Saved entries
[Start of Attachment]

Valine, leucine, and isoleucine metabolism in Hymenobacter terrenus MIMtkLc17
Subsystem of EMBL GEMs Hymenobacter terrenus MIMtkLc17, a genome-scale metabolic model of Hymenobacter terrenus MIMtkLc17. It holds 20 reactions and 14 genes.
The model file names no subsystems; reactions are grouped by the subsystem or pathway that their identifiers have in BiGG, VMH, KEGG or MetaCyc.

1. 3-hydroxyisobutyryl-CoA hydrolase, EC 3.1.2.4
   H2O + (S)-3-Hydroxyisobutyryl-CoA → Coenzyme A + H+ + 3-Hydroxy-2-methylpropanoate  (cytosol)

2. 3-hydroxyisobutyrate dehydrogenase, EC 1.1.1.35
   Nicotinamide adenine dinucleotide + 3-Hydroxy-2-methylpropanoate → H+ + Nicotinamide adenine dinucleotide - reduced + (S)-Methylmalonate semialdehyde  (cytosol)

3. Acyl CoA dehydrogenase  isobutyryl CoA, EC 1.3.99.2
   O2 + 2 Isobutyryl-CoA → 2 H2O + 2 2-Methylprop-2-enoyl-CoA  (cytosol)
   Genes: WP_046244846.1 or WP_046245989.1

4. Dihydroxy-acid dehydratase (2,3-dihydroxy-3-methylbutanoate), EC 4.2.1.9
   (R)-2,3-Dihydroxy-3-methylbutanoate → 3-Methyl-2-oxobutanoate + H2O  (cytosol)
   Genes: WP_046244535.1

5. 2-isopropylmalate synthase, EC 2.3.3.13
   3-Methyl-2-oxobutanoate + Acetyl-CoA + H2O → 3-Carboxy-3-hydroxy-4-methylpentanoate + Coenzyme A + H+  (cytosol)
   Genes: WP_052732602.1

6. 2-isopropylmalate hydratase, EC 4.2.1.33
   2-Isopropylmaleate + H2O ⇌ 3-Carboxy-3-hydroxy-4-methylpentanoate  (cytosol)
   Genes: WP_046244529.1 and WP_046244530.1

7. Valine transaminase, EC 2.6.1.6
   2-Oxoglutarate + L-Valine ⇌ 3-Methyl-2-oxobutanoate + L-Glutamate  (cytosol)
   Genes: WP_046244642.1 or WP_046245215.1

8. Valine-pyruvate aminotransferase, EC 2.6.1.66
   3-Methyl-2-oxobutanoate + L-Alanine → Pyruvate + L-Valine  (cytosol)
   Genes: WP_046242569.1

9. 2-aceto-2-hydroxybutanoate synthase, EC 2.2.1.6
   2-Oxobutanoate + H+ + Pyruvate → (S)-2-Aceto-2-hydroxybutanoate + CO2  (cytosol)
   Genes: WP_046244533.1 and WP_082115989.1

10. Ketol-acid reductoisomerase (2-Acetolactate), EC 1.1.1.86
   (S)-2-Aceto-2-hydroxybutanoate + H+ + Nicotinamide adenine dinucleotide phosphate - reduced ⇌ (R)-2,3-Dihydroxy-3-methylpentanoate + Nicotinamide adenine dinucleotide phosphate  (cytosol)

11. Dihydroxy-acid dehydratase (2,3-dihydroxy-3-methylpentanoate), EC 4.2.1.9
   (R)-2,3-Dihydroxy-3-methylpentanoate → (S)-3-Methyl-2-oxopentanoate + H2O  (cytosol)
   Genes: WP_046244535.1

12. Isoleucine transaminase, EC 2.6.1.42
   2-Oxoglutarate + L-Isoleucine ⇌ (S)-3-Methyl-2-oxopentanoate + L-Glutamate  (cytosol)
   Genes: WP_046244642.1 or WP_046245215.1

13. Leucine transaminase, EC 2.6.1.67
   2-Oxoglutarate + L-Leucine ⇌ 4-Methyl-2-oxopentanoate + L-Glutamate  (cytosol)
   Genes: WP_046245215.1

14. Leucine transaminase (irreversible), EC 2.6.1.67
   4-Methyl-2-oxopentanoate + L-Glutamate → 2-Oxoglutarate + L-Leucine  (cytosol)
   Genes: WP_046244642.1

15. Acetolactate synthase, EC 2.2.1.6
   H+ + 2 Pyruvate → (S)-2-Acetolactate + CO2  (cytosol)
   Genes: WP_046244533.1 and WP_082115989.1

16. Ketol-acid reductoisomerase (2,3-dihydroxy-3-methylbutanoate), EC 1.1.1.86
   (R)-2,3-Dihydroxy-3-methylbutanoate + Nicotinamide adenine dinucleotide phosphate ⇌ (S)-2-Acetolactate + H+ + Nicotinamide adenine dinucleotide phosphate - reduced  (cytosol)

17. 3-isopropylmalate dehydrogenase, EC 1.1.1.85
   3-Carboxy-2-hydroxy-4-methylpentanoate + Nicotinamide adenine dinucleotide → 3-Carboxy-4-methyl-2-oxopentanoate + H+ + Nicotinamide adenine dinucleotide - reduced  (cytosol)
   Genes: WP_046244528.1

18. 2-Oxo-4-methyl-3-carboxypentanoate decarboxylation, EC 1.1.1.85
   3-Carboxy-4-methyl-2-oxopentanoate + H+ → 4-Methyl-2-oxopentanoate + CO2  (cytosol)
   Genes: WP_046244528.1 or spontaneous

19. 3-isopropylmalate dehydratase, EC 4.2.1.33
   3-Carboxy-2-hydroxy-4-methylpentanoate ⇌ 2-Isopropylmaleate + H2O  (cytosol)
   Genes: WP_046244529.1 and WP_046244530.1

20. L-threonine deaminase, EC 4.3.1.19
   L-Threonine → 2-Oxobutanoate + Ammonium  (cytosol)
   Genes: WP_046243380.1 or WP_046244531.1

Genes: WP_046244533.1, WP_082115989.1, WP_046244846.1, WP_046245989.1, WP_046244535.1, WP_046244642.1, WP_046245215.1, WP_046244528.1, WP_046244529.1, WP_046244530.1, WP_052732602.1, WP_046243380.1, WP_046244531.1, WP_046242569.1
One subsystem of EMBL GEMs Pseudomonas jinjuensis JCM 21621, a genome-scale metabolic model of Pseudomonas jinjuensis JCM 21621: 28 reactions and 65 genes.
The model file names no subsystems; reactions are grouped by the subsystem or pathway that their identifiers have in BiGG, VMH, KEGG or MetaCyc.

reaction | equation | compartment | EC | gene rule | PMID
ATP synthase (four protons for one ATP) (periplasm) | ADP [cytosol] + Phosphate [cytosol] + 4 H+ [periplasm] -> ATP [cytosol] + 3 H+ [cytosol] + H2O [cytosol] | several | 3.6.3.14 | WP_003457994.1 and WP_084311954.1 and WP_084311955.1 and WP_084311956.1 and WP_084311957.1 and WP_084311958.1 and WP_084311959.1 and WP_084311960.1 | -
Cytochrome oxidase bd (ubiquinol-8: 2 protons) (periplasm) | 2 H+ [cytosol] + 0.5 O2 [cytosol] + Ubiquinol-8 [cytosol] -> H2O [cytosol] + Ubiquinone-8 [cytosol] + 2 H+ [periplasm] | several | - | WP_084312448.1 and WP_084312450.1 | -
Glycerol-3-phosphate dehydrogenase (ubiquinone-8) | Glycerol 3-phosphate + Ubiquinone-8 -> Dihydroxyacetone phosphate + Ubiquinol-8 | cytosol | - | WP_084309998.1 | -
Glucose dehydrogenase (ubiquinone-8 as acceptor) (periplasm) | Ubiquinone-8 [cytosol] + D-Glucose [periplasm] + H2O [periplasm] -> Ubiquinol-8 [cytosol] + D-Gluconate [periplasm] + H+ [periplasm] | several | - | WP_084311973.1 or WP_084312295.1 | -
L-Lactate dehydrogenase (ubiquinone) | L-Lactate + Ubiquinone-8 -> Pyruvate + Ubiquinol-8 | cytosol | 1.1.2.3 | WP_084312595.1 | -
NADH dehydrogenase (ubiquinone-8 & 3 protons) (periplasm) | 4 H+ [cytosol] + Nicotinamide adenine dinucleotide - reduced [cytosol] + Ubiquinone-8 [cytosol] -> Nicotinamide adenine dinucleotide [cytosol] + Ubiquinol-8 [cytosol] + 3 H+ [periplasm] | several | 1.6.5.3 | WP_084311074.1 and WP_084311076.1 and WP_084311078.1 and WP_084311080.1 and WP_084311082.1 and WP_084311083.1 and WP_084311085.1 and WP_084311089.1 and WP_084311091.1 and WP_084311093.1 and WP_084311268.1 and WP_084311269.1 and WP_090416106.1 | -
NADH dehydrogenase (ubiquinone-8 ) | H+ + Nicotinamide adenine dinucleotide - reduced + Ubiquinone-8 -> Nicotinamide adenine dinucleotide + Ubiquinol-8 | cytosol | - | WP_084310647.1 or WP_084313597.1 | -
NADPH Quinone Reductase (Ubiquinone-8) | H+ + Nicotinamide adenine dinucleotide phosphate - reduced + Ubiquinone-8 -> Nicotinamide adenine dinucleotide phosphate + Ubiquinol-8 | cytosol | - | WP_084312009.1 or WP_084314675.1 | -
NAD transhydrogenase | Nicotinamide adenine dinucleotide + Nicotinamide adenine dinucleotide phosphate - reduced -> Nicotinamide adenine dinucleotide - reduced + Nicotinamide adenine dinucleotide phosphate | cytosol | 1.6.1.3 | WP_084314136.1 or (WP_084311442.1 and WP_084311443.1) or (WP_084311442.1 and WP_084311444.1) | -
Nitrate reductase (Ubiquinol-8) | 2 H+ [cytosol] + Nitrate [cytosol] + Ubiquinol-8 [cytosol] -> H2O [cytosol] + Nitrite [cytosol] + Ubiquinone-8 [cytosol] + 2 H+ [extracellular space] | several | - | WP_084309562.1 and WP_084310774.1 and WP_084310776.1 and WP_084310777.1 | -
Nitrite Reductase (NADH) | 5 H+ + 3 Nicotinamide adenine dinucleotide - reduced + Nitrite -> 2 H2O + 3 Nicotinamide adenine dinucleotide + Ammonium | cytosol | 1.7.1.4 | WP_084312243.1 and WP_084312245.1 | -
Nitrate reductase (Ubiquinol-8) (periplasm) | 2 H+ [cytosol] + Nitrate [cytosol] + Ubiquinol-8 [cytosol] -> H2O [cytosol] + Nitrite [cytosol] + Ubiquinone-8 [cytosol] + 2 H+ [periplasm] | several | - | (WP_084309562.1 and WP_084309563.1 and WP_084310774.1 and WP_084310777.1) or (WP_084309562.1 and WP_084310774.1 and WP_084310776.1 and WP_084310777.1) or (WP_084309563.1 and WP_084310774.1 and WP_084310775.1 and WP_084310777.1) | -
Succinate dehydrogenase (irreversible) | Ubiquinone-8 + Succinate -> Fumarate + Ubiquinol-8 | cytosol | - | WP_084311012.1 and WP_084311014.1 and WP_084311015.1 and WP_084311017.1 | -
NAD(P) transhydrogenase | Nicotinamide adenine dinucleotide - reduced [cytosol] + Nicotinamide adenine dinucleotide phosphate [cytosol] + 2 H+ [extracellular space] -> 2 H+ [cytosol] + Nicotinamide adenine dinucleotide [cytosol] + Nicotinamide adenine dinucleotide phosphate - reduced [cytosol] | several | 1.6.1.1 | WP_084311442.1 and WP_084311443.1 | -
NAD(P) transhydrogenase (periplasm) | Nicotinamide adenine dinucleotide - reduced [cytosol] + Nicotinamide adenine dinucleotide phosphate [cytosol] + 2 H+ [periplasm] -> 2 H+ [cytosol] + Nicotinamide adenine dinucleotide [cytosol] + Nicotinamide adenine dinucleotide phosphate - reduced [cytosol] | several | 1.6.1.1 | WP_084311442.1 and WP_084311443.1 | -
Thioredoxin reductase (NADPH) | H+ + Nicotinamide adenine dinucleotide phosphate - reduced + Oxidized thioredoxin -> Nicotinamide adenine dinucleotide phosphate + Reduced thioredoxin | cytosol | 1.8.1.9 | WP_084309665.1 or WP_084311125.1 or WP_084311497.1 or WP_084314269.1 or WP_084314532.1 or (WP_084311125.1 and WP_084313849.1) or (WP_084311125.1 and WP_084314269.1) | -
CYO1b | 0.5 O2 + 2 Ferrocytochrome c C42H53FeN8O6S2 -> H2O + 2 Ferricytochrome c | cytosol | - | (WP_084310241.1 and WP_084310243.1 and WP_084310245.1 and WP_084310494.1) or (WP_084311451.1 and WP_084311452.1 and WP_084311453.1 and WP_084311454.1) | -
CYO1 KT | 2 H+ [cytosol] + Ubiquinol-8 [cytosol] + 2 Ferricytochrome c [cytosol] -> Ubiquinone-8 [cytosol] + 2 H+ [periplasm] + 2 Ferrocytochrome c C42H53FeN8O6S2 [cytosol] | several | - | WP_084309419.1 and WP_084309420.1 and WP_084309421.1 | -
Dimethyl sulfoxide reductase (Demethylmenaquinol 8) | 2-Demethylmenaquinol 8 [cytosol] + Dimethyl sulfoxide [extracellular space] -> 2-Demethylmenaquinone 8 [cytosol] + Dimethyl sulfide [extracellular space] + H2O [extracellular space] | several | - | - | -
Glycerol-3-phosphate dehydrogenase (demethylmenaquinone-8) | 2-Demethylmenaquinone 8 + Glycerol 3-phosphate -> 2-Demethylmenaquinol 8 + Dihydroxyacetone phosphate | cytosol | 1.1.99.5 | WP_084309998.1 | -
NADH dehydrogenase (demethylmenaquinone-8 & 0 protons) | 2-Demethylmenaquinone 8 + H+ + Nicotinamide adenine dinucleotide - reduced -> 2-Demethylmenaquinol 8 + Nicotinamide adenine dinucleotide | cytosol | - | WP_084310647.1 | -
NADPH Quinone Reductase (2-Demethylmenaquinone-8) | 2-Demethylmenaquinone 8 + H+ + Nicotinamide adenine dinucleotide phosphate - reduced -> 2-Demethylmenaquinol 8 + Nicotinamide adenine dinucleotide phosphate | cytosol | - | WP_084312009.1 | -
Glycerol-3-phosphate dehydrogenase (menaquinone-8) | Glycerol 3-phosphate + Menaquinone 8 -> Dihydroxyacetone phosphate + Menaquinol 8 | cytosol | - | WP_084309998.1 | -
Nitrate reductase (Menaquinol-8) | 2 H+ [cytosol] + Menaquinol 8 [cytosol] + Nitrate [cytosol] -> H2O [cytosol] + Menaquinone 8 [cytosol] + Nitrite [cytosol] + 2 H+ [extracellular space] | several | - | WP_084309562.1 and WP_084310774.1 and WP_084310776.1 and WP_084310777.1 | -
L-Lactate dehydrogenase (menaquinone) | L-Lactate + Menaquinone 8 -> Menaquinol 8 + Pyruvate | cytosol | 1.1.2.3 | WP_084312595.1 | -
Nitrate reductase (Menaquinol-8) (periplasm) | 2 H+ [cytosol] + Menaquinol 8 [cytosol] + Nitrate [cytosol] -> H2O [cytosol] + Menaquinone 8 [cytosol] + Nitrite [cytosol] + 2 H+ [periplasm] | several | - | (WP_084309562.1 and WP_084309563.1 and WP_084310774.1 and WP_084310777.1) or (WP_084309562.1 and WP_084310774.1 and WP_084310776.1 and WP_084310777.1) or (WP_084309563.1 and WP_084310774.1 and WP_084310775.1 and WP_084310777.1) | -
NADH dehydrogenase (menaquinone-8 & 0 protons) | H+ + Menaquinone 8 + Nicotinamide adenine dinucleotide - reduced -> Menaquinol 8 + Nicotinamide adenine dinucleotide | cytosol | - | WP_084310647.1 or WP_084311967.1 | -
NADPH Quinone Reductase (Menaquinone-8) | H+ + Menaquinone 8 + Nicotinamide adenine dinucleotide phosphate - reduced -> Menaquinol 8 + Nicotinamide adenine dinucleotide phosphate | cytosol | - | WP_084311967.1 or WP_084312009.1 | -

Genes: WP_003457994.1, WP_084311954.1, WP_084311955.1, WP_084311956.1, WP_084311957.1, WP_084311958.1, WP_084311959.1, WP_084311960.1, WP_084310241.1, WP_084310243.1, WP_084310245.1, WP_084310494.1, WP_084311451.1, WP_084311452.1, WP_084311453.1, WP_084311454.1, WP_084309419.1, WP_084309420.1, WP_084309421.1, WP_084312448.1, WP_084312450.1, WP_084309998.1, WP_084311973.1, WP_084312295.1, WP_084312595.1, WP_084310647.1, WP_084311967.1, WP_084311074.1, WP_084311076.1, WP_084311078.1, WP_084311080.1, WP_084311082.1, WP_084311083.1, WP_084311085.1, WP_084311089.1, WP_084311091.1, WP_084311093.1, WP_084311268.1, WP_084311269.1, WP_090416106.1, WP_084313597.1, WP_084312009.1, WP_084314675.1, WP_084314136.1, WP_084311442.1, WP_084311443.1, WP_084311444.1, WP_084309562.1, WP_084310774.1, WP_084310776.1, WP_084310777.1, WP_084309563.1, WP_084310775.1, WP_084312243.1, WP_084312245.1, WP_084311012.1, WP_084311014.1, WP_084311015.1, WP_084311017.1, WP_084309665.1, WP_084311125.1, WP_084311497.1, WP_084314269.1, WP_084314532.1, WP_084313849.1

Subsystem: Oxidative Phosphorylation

[End of Attachment]

> _Exercise requirements_
In the records above, find the line with "O2 + 2 Isobutyryl-CoA"; write out exactly that line and each one after it, stopping after the line with "14. Leucine transaminase".

> _Exercise response_
   O2 + 2 Isobutyryl-CoA → 2 H2O + 2 2-Methylprop-2-enoyl-CoA  (cytosol)
   Genes: WP_046244846.1 or WP_046245989.1

4. Dihydroxy-acid dehydratase (2,3-dihydroxy-3-methylbutanoate), EC 4.2.1.9
   (R)-2,3-Dihydroxy-3-methylbutanoate → 3-Methyl-2-oxobutanoate + H2O  (cytosol)
   Genes: WP_046244535.1

5. 2-isopropylmalate synthase, EC 2.3.3.13
   3-Methyl-2-oxobutanoate + Acetyl-CoA + H2O → 3-Carboxy-3-hydroxy-4-methylpentanoate + Coenzyme A + H+  (cytosol)
   Genes: WP_052732602.1

6. 2-isopropylmalate hydratase, EC 4.2.1.33
   2-Isopropylmaleate + H2O ⇌ 3-Carboxy-3-hydroxy-4-methylpentanoate  (cytosol)
   Genes: WP_046244529.1 and WP_046244530.1

7. Valine transaminase, EC 2.6.1.6
   2-Oxoglutarate + L-Valine ⇌ 3-Methyl-2-oxobutanoate + L-Glutamate  (cytosol)
   Genes: WP_046244642.1 or WP_046245215.1

8. Valine-pyruvate aminotransferase, EC 2.6.1.66
   3-Methyl-2-oxobutanoate + L-Alanine → Pyruvate + L-Valine  (cytosol)
   Genes: WP_046242569.1

9. 2-aceto-2-hydroxybutanoate synthase, EC 2.2.1.6
   2-Oxobutanoate + H+ + Pyruvate → (S)-2-Aceto-2-hydroxybutanoate + CO2  (cytosol)
   Genes: WP_046244533.1 and WP_082115989.1

10. Ketol-acid reductoisomerase (2-Acetolactate), EC 1.1.1.86
   (S)-2-Aceto-2-hydroxybutanoate + H+ + Nicotinamide adenine dinucleotide phosphate - reduced ⇌ (R)-2,3-Dihydroxy-3-methylpentanoate + Nicotinamide adenine dinucleotide phosphate  (cytosol)

11. Dihydroxy-acid dehydratase (2,3-dihydroxy-3-methylpentanoate), EC 4.2.1.9
   (R)-2,3-Dihydroxy-3-methylpentanoate → (S)-3-Methyl-2-oxopentanoate + H2O  (cytosol)
   Genes: WP_046244535.1

12. Isoleucine transaminase, EC 2.6.1.42
   2-Oxoglutarate + L-Isoleucine ⇌ (S)-3-Methyl-2-oxopentanoate + L-Glutamate  (cytosol)
   Genes: WP_046244642.1 or WP_046245215.1

13. Leucine transaminase, EC 2.6.1.67
   2-Oxoglutarate + L-Leucine ⇌ 4-Methyl-2-oxopentanoate + L-Glutamate  (cytosol)
   Genes: WP_046245215.1

14. Leucine transaminase (irreversible), EC 2.6.1.67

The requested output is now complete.